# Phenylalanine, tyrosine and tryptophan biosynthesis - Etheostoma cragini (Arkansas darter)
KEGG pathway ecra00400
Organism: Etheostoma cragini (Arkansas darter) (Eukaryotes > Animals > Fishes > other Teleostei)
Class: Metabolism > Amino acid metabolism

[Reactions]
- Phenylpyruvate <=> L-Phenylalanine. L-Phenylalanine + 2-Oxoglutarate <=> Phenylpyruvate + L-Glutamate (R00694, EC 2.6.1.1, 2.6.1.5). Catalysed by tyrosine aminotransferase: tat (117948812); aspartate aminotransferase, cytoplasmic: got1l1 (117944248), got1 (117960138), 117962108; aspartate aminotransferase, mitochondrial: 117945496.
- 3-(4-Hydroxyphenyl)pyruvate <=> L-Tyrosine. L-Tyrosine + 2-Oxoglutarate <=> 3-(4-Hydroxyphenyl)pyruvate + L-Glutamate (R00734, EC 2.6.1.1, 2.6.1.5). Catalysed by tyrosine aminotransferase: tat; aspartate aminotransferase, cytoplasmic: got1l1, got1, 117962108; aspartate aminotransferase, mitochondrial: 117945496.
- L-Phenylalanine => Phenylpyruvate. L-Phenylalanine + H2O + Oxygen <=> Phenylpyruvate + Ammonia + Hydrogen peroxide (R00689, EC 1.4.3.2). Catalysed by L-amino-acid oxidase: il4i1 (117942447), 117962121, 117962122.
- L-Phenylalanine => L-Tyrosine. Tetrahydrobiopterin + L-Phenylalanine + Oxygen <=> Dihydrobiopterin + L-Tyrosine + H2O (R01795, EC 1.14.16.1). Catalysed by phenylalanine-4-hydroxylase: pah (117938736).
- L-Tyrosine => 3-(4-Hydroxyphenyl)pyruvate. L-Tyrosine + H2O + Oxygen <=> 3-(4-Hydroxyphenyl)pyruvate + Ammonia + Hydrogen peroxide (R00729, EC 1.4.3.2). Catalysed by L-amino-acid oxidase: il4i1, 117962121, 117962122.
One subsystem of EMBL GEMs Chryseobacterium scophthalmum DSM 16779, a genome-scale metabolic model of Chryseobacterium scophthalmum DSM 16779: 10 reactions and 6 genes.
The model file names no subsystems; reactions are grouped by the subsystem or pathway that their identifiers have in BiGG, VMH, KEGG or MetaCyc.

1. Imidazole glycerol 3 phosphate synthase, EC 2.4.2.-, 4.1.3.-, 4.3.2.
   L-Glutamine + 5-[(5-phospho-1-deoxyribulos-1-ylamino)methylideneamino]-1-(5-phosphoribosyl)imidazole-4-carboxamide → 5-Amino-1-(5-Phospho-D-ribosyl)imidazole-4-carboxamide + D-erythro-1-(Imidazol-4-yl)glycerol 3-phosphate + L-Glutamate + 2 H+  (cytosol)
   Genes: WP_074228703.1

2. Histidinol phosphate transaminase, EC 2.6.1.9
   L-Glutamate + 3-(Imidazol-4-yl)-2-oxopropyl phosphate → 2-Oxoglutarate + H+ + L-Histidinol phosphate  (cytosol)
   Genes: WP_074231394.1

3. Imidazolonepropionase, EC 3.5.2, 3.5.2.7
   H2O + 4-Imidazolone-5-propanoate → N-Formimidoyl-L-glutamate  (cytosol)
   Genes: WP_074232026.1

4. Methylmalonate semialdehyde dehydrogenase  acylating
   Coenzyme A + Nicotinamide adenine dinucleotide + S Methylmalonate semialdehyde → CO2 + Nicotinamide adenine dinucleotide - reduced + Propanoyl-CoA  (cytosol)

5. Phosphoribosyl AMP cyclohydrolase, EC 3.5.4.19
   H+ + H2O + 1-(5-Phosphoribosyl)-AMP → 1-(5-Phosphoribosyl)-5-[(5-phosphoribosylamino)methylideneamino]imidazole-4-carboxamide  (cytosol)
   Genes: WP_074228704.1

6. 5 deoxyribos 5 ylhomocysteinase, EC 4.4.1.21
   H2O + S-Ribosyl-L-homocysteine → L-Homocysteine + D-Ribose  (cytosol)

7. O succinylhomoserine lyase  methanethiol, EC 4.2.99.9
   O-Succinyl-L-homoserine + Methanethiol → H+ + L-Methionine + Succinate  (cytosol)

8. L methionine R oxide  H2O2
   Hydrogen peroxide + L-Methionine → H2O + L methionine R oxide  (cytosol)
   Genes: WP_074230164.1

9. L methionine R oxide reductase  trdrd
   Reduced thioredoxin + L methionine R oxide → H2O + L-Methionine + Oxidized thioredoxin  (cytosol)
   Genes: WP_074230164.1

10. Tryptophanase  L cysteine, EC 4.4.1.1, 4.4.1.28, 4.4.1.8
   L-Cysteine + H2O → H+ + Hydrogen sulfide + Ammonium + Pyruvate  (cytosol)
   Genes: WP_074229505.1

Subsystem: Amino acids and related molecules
* * *
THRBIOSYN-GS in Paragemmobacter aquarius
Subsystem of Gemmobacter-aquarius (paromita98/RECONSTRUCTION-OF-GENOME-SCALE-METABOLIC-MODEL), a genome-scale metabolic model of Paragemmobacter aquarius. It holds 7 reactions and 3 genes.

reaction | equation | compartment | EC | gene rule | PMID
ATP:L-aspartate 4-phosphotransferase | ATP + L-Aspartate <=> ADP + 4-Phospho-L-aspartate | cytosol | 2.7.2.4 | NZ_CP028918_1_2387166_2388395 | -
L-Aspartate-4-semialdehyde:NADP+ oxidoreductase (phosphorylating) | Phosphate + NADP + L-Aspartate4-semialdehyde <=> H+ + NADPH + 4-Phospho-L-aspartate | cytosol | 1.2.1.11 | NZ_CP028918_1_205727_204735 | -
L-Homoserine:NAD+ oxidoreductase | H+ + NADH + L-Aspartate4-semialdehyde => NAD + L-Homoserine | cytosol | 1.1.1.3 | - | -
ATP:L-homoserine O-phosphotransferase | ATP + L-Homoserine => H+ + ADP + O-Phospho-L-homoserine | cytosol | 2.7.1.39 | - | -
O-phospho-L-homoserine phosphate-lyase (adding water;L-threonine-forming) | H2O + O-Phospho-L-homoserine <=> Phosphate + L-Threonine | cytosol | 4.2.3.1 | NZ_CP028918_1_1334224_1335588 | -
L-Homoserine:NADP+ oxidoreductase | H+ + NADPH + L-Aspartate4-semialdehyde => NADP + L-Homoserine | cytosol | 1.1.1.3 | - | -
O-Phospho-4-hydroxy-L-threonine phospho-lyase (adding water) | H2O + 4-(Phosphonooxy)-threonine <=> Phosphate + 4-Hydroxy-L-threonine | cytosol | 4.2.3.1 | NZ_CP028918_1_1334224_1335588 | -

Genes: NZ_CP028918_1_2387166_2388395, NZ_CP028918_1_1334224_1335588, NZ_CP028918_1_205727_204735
* * *
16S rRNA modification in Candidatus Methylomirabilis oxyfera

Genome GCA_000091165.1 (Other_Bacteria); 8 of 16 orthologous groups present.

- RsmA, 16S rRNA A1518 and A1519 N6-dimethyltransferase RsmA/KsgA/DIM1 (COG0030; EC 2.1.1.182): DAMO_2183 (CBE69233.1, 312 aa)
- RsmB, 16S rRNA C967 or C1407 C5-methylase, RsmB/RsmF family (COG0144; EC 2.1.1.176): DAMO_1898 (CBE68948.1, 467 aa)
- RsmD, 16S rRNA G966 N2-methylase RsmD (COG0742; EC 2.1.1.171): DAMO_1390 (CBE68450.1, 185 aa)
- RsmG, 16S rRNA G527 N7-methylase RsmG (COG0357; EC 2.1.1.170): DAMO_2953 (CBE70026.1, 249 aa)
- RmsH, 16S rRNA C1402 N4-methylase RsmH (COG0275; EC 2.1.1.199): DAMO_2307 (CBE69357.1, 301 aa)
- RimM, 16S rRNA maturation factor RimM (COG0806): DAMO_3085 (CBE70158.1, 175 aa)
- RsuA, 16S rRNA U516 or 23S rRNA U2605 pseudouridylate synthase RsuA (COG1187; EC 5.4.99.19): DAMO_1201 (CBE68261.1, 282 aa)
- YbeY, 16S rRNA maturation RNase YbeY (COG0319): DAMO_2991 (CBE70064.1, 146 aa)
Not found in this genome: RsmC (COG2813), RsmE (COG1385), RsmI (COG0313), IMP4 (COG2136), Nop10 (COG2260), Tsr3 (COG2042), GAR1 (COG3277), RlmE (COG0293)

» DESCRIPTION OF THE TASK:
The exact lines of the material above starting at the one that contains "KEGG pathway ecra00400" and ending at the one that contains "The model file" are what to retype; leave out everything else.

» RESPONSE:
KEGG pathway ecra00400
Organism: Etheostoma cragini (Arkansas darter) (Eukaryotes > Animals > Fishes > other Teleostei)
Class: Metabolism > Amino acid metabolism

[Reactions]
- Phenylpyruvate <=> L-Phenylalanine. L-Phenylalanine + 2-Oxoglutarate <=> Phenylpyruvate + L-Glutamate (R00694, EC 2.6.1.1, 2.6.1.5). Catalysed by tyrosine aminotransferase: tat (117948812); aspartate aminotransferase, cytoplasmic: got1l1 (117944248), got1 (117960138), 117962108; aspartate aminotransferase, mitochondrial: 117945496.
- 3-(4-Hydroxyphenyl)pyruvate <=> L-Tyrosine. L-Tyrosine + 2-Oxoglutarate <=> 3-(4-Hydroxyphenyl)pyruvate + L-Glutamate (R00734, EC 2.6.1.1, 2.6.1.5). Catalysed by tyrosine aminotransferase: tat; aspartate aminotransferase, cytoplasmic: got1l1, got1, 117962108; aspartate aminotransferase, mitochondrial: 117945496.
- L-Phenylalanine => Phenylpyruvate. L-Phenylalanine + H2O + Oxygen <=> Phenylpyruvate + Ammonia + Hydrogen peroxide (R00689, EC 1.4.3.2). Catalysed by L-amino-acid oxidase: il4i1 (117942447), 117962121, 117962122.
- L-Phenylalanine => L-Tyrosine. Tetrahydrobiopterin + L-Phenylalanine + Oxygen <=> Dihydrobiopterin + L-Tyrosine + H2O (R01795, EC 1.14.16.1). Catalysed by phenylalanine-4-hydroxylase: pah (117938736).
- L-Tyrosine => 3-(4-Hydroxyphenyl)pyruvate. L-Tyrosine + H2O + Oxygen <=> 3-(4-Hydroxyphenyl)pyruvate + Ammonia + Hydrogen peroxide (R00729, EC 1.4.3.2). Catalysed by L-amino-acid oxidase: il4i1, 117962121, 117962122.
One subsystem of EMBL GEMs Chryseobacterium scophthalmum DSM 16779, a genome-scale metabolic model of Chryseobacterium scophthalmum DSM 16779: 10 reactions and 6 genes.
The model file names no subsystems; reactions are grouped by the subsystem or pathway that their identifiers have in BiGG, VMH, KEGG or MetaCyc.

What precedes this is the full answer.